▶ _Task to complete_
Of the entries below, restate word for word only the section that runs from the line with "- Unassigned: 5, 3" to the line with "- Galactose metabolism: 3, 9", counting both ends.

▶ _Given records_
AGORA2 Campylobacter jejuni subsp jejuni 60004: genome-scale metabolic model of Campylobacter jejuni subsp jejuni 60004 (version 2.01)
AGORA2 reconstructs the metabolism of human-associated microbes: drafts from KBase/ModelSEED refined with the DEMETER pipeline (Heinken et al. 2023, PMID 36658342).

The model has 1394 reactions, 1421 metabolites and 708 genes. Metabolites by compartment: cytosol 1193, extracellular space 114, periplasm 114.

Subsystems (reactions, genes):
- Transport, periplasmatic: 218, 0
- Glycerophospholipid metabolism: 138, 36
- Exchange/demand reaction: 131, 106
- Fatty acid synthesis: 109, 8
- Nucleotide interconversion: 54, 31
- Lipopolysaccharide biosynthesis: 30, 20
- Folate metabolism: 29, 23
- Arginine and proline metabolism: 28, 31
- Cell wall biosynthesis: 25, 31
- Xenobiotics metabolism: 25, 18
- Valine, leucine, and isoleucine metabolism: 24, 16
- Reactions with no subsystem: 21, 8
- Methionine and cysteine metabolism: 20, 20
- Glycolysis/gluconeogenesis: 20, 21
- Citric acid cycle: 19, 19
- Ubiquinone and other terpenoid-quinone biosynthesis: 19, 8
- Peptide metabolism: 18, 3
- Lysine metabolism: 16, 22
- Biotin metabolism: 15, 6
- Histidine metabolism: 15, 14
- Terpenoid backbone biosynthesis: 15, 10
- Flavonoid, isoflavonoid, and polyphenol metabolism: 15, 10
- Vitamin B6 metabolism: 14, 12
- Pyruvate metabolism: 14, 17
- Glycine, serine, alanine, and threonine metabolism: 14, 17
- Tryptophan metabolism: 13, 19
- CoA synthesis: 12, 11
- Aminosugar metabolism: 12, 19
- NAD metabolism: 12, 12
- Purine catabolism: 11, 7
- Miscellaneous: 11, 16
- Vitamin B12 metabolism: 11, 2
- Purine synthesis: 11, 15
- Vitamin B2 metabolism: 11, 11
- Phenylalanine metabolism: 11, 14
- Thiamine metabolism: 10, 13
- Glutamate metabolism: 10, 12
- Pyrimidine catabolism: 9, 7
- Propanoate metabolism: 9, 14
- Alanine and aspartate metabolism: 9, 12
- Pyrimidine synthesis: 9, 12
- Pentose phosphate pathway: 8, 11
- Urea cycle: 8, 8
- Heme synthesis: 8, 9
- Beta-alanine metabolism: 7, 9
- Tyrosine metabolism: 7, 11
- Glyoxylate and dicarboxylate metabolism: 7, 8
- Pentose and glucuronate interconversions: 6, 8
- Nucleotide sugar metabolism: 6, 8
- Fructose and mannose metabolism: 6, 11
- Sulfur metabolism: 5, 7
- Glutathione metabolism: 5, 4
- Drug metabolism: 5, 2
- Inositol phosphate metabolism: 5, 6
- Unassigned: 5, 3
- Zeatin biosynthesis: 4, 4
- N-glycan degradation: 4, 4
- Atrazine degradation: 4, 3
- Phenylpropanoid biosynthesis: 4, 2
- O-glycan degradation: 4, 1
- Vitamin A metabolism: 4, 5
- Fatty acid oxidation: 3, 6
- Galactose metabolism: 3, 9
- Tetrahydrobiopterin metabolism: 3, 3
- Cholesterol metabolism: 3, 2
- Methane metabolism: 3, 2
- Bile acid metabolism: 3, 1
- Geraniol degradation: 3, 4
- Fatty acid biosynthesis: 3, 1
- Others: 3, 4
- ROS detoxification: 3, 11
- Benzoate degradation: 2, 2
- Toluene degradation: 2, 2
- Aminobenzoate degradation: 2, 4
- Steroid metabolism: 2, 2
- Nucleotide salvage pathway: 2, 4
- Squalene and cholesterol synthesis: 2, 3
- Starch and sucrose metabolism: 2, 5
- tRNA Charging: 2, 3
- Taurine and hypotaurine metabolism: 2, 4
- Histone phosphorylation: 2, 4
- Limonene and pinene degradation: 2, 2
- Selenoamino acid metabolism: 2, 2
- Ascorbate and aldarate metabolism: 1, 2
- Plant polysaccharide degradation: 1, 1
- Transport, extracellular: 1, 0
- C5-branched dibasic acid metabolism: 1, 2
- Nicotine degradation: 1, 1
- Naphthalene degradation: 1, 1
- Cyanoamino acid metabolism: 1, 2
- Oxidative phosphorylation: 1, 2
- Carbon fixation in photosynthetic organisms: 1, 1
- Isoquinoline alkaloid biosynthesis: 1, 1
- Bile acid synthesis: 1, 2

▶ _Solution to this exercise_
- Unassigned: 5, 3
- Zeatin biosynthesis: 4, 4
- N-glycan degradation: 4, 4
- Atrazine degradation: 4, 3
- Phenylpropanoid biosynthesis: 4, 2
- O-glycan degradation: 4, 1
- Vitamin A metabolism: 4, 5
- Fatty acid oxidation: 3, 6
- Galactose metabolism: 3, 9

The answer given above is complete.